The fastest generation of multipartite entanglement with natural interactions

TL;DR

This paper investigates the minimal time required to generate highly entangled multipartite states using natural two-body interactions, revealing that larger systems do not necessarily need more time, with results based on numerical and analytical methods.

Contribution

It introduces state-dependent quantum speed limits for generating multipartite entanglement with natural interactions, focusing on symmetry constraints and system energy.

Findings

Entanglement generation time does not increase with the number of particles.

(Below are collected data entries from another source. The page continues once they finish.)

Organism: Hordeum vulgare
Source: MapMan bin assignment (PLAZA 5.0)

Genes assigned to this bin (1):
- Horvu_MOREX_5H01G711200

MapMan bin: Lipid metabolism > glycerolipid biosynthesis > phosphatidylethanolamine > mitochondrial phosphatidylserine decarboxylation pathway > membrane juxtaposition-dependent route > MICOS complex > component Mic10
Identifier: 5.2.4.3.2.1.2
Parent terms: is a Lipid metabolism > glycerolipid biosynthesis > phosphatidylethanolamine > mitochondrial phosphatidylserine decarboxylation pathway > membrane juxtaposition-dependent route > MICOS complex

Natural interactions can produce complex entangled states efficiently.

Numerical and analytical methods validate the speed limits.

Abstract

Natural interactions among multiple quantum objects are fundamentally composed of two-body terms only. In contradistinction, single global unitaries that generate highly entangled states typically arise from Hamiltonians that couple multiple individual subsystems simultaneously. Here, we study the time to produce strongly nonclassical multipartite correlations with a single unitary generated by the natural interactions. We restrict the symmetry of two-body interactions to match the symmetry of the target states and focus on the fastest generation of multipartite entangled Greenberger-Horne-Zeilinger (GHZ), W, Dicke and absolutely maximally entangled (AME) states for up to seven qubits. These results are obtained by constraining the energy in the system and accordingly can be seen as state-dependent quantum speed limits for symmetry-adjusted natural interactions. They give rise to a counter-intuitive effect where the creation of particular entangled states with an increasing number of particles does not require more time. The methods used rely on extensive numerical simulations and analytical estimations.